◆ Record excerpts
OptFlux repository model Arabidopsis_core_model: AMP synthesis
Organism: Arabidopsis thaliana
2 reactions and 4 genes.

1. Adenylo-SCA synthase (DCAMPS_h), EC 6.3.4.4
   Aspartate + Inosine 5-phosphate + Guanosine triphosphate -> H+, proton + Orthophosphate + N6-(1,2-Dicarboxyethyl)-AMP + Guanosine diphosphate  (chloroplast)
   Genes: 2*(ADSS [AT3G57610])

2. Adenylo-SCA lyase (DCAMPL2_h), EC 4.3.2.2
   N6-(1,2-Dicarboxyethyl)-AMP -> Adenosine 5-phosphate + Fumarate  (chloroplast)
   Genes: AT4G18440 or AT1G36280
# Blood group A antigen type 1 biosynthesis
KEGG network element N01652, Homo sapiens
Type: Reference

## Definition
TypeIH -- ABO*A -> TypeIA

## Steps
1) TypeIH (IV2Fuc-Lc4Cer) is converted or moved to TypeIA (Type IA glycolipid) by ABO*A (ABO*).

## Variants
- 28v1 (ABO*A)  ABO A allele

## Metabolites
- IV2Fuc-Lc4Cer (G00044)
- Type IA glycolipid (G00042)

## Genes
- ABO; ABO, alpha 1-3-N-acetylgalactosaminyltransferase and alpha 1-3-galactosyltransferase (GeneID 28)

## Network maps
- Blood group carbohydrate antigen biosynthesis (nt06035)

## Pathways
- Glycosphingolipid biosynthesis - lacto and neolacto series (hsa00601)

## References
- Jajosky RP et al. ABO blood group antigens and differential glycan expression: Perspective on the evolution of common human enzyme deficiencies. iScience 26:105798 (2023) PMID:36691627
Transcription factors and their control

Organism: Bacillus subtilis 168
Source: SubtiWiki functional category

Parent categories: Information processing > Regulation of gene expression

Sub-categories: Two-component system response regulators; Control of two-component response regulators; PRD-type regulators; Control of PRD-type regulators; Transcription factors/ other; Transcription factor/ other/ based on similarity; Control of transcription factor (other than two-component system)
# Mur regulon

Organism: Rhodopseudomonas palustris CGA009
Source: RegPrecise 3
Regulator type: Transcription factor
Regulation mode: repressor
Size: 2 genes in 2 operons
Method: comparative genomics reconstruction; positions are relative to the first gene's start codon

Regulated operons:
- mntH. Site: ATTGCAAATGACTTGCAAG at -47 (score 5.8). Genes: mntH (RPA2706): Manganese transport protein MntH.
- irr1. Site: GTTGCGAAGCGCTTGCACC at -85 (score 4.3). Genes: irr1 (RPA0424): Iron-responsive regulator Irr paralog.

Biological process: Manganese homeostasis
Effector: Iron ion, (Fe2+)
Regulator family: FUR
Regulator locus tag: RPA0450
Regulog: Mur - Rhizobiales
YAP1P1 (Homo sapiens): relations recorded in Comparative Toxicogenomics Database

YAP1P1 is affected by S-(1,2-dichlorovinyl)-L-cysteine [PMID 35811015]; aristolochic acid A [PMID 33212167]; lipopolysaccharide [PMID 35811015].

◆ To do
An exact retyping of the lines from the one with "Regulog: Mur - Rhizobiales" to the end of the material above, with both ends included and nothing added, is the required answer.

◆ Task result
Regulog: Mur - Rhizobiales
YAP1P1 (Homo sapiens): relations recorded in Comparative Toxicogenomics Database

YAP1P1 is affected by S-(1,2-dichlorovinyl)-L-cysteine [PMID 35811015]; aristolochic acid A [PMID 33212167]; lipopolysaccharide [PMID 35811015].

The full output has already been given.